How to complete this task: Among the entries below, find the lines with the word "pathway" and copy them.

==== Dataset ====

A KEGG organism pathway
Organism: Actinomyces graevenitzii (Prokaryotes > Bacteria > Actinomycetota > Actinomyces)

Reactions:
* UDP-N-acetyl-alpha-D-glucosamine => UDP-N-acetyl-3-(1-carboxyvinyl)-D-glucosamine. Phosphoenolpyruvate + UDP-N-acetyl-alpha-D-glucosamine <=> UDP-N-acetyl-3-(1-carboxyvinyl)-D-glucosamine + Orthophosphate (R00660, EC 2.5.1.7). Catalysed by UDP-N-acetylglucosamine 1-carboxyvinyltransferase: murA (M3I41_05140).
* UDP-N-acetyl-3-(1-carboxyvinyl)-D-glucosamine => UDP-N-acetylmuramate. UDP-N-acetylmuramate + NAD+ <=> UDP-N-acetyl-3-(1-carboxyvinyl)-D-glucosamine + NADH + H+ (R03191, EC 1.3.1.98). Catalysed by UDP-N-acetylmuramate dehydrogenase: M3I41_02235.
* UDP-N-acetylmuramate => UDP-N-acetylmuramoyl-L-alanine. ATP + UDP-N-acetylmuramate + L-Alanine <=> ADP + Orthophosphate + UDP-N-acetylmuramoyl-L-alanine (R03193, EC 6.3.2.8). Catalysed by UDP-N-acetylmuramate--alanine ligase: murC (M3I41_05405).
* UDP-N-acetylmuramoyl-L-alanine => UDP-N-acetylmuramoyl-L-alanyl-D-glutamate. ATP + UDP-N-acetylmuramoyl-L-alanine + D-Glutamate <=> ADP + Orthophosphate + UDP-N-acetylmuramoyl-L-alanyl-D-glutamate (R02783, EC 6.3.2.9). Catalysed by UDP-N-acetylmuramoylalanine--D-glutamate ligase: murD (M3I41_05420).
* UDP-N-acetylmuramoyl-L-alanyl-gamma-D-glutamyl-L-lysine + D-Alanyl-D-alanine => UDPMurNAc(oyl-L-Ala-D-gamma-Glu-L-Lys-D-Ala-D-Ala). ATP + UDP-N-acetylmuramoyl-L-alanyl-gamma-D-glutamyl-L-lysine + D-Alanyl-D-alanine <=> ADP + Orthophosphate + UDPMurNAc(oyl-L-Ala-D-gamma-Glu-L-Lys-D-Ala-D-Ala) (R04573, EC 6.3.2.10). Catalysed by UDP-N-acetylmuramoyl-tripeptide--D-alanyl-D-alanine ligase: M3I41_05430.
* UDPMurNAc(oyl-L-Ala-D-gamma-Glu-L-Lys-D-Ala-D-Ala) + di-trans,poly-cis-Undecaprenyl phosphate => MurAc(oyl-L-Ala-D-gamma-Glu-L-Lys-D-Ala-D-Ala)-diphospho-undecaprenol. UDPMurNAc(oyl-L-Ala-D-gamma-Glu-L-Lys-D-Ala-D-Ala) + di-trans,poly-cis-Undecaprenyl phosphate <=> UMP + MurAc(oyl-L-Ala-D-gamma-Glu-L-Lys-D-Ala-D-Ala)-diphospho-undecaprenol (R05629, EC 2.7.8.13). Catalysed by phospho-N-acetylmuramoyl-pentapeptide-transferase: mraY (M3I41_05425).
* MurAc(oyl-L-Ala-D-gamma-Glu-L-Lys-D-Ala-D-Ala)-diphospho-undecaprenol => Undecaprenyl-diphospho-N-acetylmuramoyl-(N-acetylglucosamine)-L-alanyl-gamma-D-glutamyl-L-lysyl-D-alanyl-D-alanine. MurAc(oyl-L-Ala-D-gamma-Glu-L-Lys-D-Ala-D-Ala)-diphospho-undecaprenol + UDP-N-acetyl-alpha-D-glucosamine <=> Undecaprenyl-diphospho-N-acetylmuramoyl-(N-acetylglucosamine)-L-alanyl-gamma-D-glutamyl-L-lysyl-D-alanyl-D-alanine + UDP (R05662, EC 2.4.1.227). Catalysed by UDP-N-acetylglucosamine--N-acetylmuramyl-(pentapeptide) pyrophosphoryl-undecaprenol N-acetylglucosamine transferase: murG (M3I41_05410).
* Undecaprenyl-diphospho-N-acetylmuramoyl-(N-acetylglucosamine)-L-alanyl-gamma-D-glutamyl-L-lysyl-D-alanyl-D-alanine => Undecaprenyl-diphospho-N-acetylmuramoyl-(N-acetylglucosamine)-L-alanyl-D-isoglutaminyl-L-lysyl-D-alanyl-D-alanine. ATP + Undecaprenyl-diphospho-N-acetylmuramoyl-(N-acetylglucosamine)-L-alanyl-gamma-D-glutamyl-L-lysyl-D-alanyl-D-alanine + Ammonia <=> ADP + Orthophosphate + Undecaprenyl-diphospho-N-acetylmuramoyl-(N-acetylglucosamine)-L-alanyl-D-isoglutaminyl-L-lysyl-D-alanyl-D-alanine (R05030, EC 6.3.5.13). Catalysed by lipid II isoglutaminyl synthase (glutamine-hydrolysing): M3I41_00810; lipid II isoglutaminyl synthase (glutamine-hydrolysing): M3I41_00815.
* UDP-N-acetylmuramoyl-L-alanyl-D-glutamate => UDP-N-acetylmuramoyl-L-alanyl-gamma-D-glutamyl-meso-2,6-diaminopimelate. ATP + UDP-N-acetylmuramoyl-L-alanyl-D-glutamate + meso-2,6-Diaminoheptanedioate <=> ADP + Orthophosphate + UDP-N-acetylmuramoyl-L-alanyl-gamma-D-glutamyl-meso-2,6-diaminopimelate (R02788, EC 6.3.2.13). Catalysed by UDP-N-acetylmuramoyl-L-alanyl-D-glutamate--2,6-diaminopimelate ligase: M3I41_05435.
* UDP-N-acetylmuramoyl-L-alanyl-gamma-D-glutamyl-meso-2,6-diaminopimelate + D-Alanyl-D-alanine => UDP-N-acetylmuramoyl-L-alanyl-D-glutamyl-6-carboxy-L-lysyl-D-alanyl-D-alanine. ATP + UDP-N-acetylmuramoyl-L-alanyl-gamma-D-glutamyl-meso-2,6-diaminopimelate + D-Alanyl-D-alanine <=> ADP + Orthophosphate + UDP-N-acetylmuramoyl-L-alanyl-D-glutamyl-6-carboxy-L-lysyl-D-alanyl-D-alanine (R04617, EC 6.3.2.10). Catalysed by UDP-N-acetylmuramoyl-tripeptide--D-alanyl-D-alanine ligase: M3I41_05430.
* UDP-N-acetylmuramoyl-L-alanyl-D-glutamyl-6-carboxy-L-lysyl-D-alanyl-D-alanine + di-trans,poly-cis-Undecaprenyl phosphate => Undecaprenyl-diphospho-N-acetylmuramoyl-L-alanyl-D-glutamyl-meso-2,6-diaminopimeloyl-D-alanyl-D-alanine. UDP-N-acetylmuramoyl-L-alanyl-D-glutamyl-6-carboxy-L-lysyl-D-alanyl-D-alanine + di-trans,poly-cis-Undecaprenyl phosphate <=> UMP + Undecaprenyl-diphospho-N-acetylmuramoyl-L-alanyl-D-glutamyl-meso-2,6-diaminopimeloyl-D-alanyl-D-alanine (R05630, EC 2.7.8.13). Catalysed by phospho-N-acetylmuramoyl-pentapeptide-transferase: mraY.
* Undecaprenyl-diphospho-N-acetylmuramoyl-L-alanyl-D-glutamyl-meso-2,6-diaminopimeloyl-D-alanyl-D-alanine => Undecaprenyl-diphospho-N-acetylmuramoyl-(N-acetylglucosamine)-L-alanyl-D-glutamyl-meso-2,6-diaminopimeloyl-D-alanyl-D-alanine. Undecaprenyl-diphospho-N-acetylmuramoyl-L-alanyl-D-glutamyl-meso-2,6-diaminopimeloyl-D-alanyl-D-alanine + UDP-N-acetyl-alpha-D-glucosamine <=> Undecaprenyl-diphospho-N-acetylmuramoyl-(N-acetylglucosamine)-L-alanyl-D-glutamyl-meso-2,6-diaminopimeloyl-D-alanyl-D-alanine + UDP (R05032, EC 2.4.1.227). Catalysed by UDP-N-acetylglucosamine--N-acetylmuramyl-(pentapeptide) pyrophosphoryl-undecaprenol N-acetylglucosamine transferase: murG.
* UDP-N-acetyl-3-(1-carboxyvinyl)-D-glucosamine => UDP-N-acetylmuramate. UDP-N-acetylmuramate + NADP+ <=> UDP-N-acetyl-3-(1-carboxyvinyl)-D-glucosamine + NADPH + H+ (R03192, EC 1.3.1.98). Catalysed by UDP-N-acetylmuramate dehydrogenase: M3I41_02235.
* D-Alanine <=> D-Alanyl-D-alanine. ATP + 2 D-Alanine <=> ADP + Orthophosphate + D-Alanyl-D-alanine (R01150, EC 6.3.2.4). Catalysed by D-alanine-D-alanine ligase: M3I41_05130, M3I41_09030.
* trans,trans-Farnesyl diphosphate => di-trans,poly-cis-Undecaprenyl diphosphate. trans,trans-Farnesyl diphosphate + 8 Isopentenyl diphosphate <=> di-trans,poly-cis-Undecaprenyl diphosphate + 8 Diphosphate (R06447, EC 2.5.1.31). Catalysed by undecaprenyl diphosphate synthase: M3I41_05245.
* di-trans,poly-cis-Undecaprenyl diphosphate => di-trans,poly-cis-Undecaprenyl phosphate. di-trans,poly-cis-Undecaprenyl diphosphate + H2O <=> di-trans,poly-cis-Undecaprenyl phosphate + Orthophosphate (R05627, EC 3.6.1.27). Catalysed by undecaprenyl-diphosphatase: M3I41_02855.

Other genes on the map:
* M3I41_00105: penicillin-binding protein 2 [K05364]

This pathway is Peptidoglycan biosynthesis - Actinomyces graevenitzii.
KEGG pathway agh00550
Class: Metabolism > Glycan biosynthesis and metabolism

Peptidoglycan is a macromolecule made of long aminosugar strands cross-linked by short peptides. It forms the cell wall in bacteria surrounding the cytoplasmic membrane. The glycan strands are typically comprised of repeating N-acetylglucosamine (GlcNAc) and N-acetylmuramic acid (MurNAc) disaccharides. Each MurNAc is linked to a peptide of three to five amino acid residues. Disaccharide subunits are first assembled on the cytoplasmic side of the bacterial membrane on a polyisoprenoid anchor (lipid I and II). Polymerization of disaccharide subunits by transglycosylases and cross-linking of glycan strands by transpeptidases occur on the other side of the membrane. Bacterial cell wall biosynthesis inhibitors form a major class of antibiotics.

====

Task result:
A KEGG organism pathway
This pathway is Peptidoglycan biosynthesis - Actinomyces graevenitzii.
KEGG pathway agh00550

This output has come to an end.